> **Task prompt**
Identify all lines in the data containing the string "Organism". Copy them out.
[[ Entries shown open ]]
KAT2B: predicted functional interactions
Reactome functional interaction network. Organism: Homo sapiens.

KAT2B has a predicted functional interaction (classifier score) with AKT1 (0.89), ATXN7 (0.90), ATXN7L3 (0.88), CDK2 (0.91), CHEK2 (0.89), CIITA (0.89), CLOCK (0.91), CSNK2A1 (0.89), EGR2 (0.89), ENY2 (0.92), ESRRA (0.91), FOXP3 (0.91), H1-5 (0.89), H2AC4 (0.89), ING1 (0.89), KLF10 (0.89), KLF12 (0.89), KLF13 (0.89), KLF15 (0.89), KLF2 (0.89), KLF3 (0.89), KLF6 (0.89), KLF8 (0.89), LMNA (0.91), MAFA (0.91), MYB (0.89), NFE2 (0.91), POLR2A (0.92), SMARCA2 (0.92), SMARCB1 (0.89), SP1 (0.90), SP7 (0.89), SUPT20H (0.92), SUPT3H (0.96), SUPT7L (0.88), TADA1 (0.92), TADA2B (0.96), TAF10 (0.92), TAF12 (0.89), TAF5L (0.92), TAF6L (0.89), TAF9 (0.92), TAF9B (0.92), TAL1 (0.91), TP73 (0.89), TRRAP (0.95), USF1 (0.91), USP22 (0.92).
[[ Entries shown closed ]]
[[ Entries shown open ]]
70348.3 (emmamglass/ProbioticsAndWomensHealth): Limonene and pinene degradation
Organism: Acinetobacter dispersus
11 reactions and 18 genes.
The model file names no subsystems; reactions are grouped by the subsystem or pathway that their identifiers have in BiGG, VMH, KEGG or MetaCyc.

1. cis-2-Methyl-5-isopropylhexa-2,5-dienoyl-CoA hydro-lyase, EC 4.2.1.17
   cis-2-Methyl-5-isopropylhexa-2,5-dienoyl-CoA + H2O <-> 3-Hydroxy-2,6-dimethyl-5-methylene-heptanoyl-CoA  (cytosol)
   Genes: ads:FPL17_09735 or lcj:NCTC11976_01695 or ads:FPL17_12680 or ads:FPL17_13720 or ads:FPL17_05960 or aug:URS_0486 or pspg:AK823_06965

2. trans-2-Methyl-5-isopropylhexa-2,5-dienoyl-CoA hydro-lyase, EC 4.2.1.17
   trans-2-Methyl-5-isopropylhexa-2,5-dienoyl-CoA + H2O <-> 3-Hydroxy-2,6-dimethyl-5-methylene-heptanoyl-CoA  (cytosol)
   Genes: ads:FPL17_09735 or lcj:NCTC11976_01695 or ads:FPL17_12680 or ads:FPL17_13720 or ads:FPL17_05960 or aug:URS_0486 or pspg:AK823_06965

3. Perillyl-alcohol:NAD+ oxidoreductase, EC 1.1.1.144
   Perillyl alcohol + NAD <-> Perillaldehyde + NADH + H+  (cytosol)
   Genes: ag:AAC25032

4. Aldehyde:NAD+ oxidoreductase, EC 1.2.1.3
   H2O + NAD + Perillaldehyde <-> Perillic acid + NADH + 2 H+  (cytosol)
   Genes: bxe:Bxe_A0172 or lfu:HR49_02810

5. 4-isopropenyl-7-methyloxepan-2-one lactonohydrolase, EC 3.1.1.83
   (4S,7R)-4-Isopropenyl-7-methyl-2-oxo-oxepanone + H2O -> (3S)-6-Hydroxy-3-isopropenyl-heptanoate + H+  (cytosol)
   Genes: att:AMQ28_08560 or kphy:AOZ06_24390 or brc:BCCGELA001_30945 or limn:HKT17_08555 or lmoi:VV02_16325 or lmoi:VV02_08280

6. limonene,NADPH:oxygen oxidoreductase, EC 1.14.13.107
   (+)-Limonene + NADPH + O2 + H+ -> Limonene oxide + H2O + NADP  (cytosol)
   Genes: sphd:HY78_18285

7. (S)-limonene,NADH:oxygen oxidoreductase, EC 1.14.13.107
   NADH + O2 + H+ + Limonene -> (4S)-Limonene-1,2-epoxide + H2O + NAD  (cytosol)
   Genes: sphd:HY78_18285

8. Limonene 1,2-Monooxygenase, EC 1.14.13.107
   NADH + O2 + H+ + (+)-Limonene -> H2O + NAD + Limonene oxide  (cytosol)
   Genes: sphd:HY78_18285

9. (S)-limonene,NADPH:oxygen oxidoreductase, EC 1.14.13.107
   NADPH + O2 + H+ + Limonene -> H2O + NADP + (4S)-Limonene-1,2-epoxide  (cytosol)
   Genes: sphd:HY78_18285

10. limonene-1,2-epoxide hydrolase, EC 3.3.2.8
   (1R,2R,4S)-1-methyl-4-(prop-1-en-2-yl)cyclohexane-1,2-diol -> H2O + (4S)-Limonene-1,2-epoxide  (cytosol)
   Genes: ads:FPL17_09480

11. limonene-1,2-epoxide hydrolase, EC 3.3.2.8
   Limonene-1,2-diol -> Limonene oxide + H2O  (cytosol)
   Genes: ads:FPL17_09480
[[ Entries shown closed ]]
> **Result below**
Reactome functional interaction network. Organism: Homo sapiens.
Organism: Acinetobacter dispersus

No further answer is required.